▶ **ACTIVITY**
Once the line holding "- HPH1 gene" is found in the listing below, write it out and each later line exactly, up to and including the one holding "- NPPA protein".

▶ **DATA UNDER STUDY**
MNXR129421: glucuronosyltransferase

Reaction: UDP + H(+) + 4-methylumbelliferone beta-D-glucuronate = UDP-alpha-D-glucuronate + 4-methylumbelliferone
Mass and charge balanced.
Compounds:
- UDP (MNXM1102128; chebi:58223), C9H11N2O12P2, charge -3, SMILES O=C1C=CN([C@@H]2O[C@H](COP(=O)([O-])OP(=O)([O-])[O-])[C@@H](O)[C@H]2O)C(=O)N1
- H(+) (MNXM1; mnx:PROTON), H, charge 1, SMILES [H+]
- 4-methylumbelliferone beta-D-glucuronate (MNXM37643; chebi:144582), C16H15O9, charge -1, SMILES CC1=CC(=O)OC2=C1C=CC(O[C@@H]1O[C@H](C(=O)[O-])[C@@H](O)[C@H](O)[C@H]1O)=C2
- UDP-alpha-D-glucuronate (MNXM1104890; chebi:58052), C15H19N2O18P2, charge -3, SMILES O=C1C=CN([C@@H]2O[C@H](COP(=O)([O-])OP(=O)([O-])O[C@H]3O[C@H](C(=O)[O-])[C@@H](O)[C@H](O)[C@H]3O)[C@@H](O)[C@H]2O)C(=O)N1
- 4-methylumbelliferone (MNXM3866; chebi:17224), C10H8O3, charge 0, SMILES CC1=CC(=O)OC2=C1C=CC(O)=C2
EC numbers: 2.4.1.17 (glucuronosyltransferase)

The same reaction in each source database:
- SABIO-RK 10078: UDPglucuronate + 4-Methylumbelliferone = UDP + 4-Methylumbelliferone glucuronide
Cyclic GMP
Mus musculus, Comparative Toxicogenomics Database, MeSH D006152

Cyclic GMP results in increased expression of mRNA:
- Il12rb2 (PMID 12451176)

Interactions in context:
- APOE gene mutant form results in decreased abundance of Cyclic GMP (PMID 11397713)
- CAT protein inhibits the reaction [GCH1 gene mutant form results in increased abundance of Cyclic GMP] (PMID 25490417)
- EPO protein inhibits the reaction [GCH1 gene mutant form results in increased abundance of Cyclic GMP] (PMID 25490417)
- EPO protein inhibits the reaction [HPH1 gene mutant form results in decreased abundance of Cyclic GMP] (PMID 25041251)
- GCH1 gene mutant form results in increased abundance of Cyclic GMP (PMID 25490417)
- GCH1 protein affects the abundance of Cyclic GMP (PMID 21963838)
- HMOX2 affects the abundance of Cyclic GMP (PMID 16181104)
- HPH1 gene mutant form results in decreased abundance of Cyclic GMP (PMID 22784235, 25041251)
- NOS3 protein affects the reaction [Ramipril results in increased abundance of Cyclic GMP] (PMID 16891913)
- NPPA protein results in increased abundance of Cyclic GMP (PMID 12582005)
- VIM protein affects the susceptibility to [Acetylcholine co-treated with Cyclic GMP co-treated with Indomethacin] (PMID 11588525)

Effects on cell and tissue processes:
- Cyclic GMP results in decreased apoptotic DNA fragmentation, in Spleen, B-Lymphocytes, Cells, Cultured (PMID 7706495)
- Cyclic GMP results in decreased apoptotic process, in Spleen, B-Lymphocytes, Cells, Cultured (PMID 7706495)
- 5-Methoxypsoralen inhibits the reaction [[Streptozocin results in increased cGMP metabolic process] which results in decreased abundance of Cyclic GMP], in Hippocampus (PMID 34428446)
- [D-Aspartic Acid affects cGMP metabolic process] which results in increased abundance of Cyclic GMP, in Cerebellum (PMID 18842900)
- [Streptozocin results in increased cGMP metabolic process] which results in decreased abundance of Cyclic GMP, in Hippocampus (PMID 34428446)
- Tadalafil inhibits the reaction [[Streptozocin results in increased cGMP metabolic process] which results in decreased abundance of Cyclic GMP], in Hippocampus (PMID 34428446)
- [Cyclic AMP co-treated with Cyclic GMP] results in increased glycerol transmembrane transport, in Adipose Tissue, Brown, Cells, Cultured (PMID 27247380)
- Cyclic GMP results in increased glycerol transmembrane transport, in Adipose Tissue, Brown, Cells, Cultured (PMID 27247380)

▶ **RESULT**
- HPH1 gene mutant form results in decreased abundance of Cyclic GMP (PMID 22784235, 25041251)
- NOS3 protein affects the reaction [Ramipril results in increased abundance of Cyclic GMP] (PMID 16891913)
- NPPA protein results in increased abundance of Cyclic GMP (PMID 12582005)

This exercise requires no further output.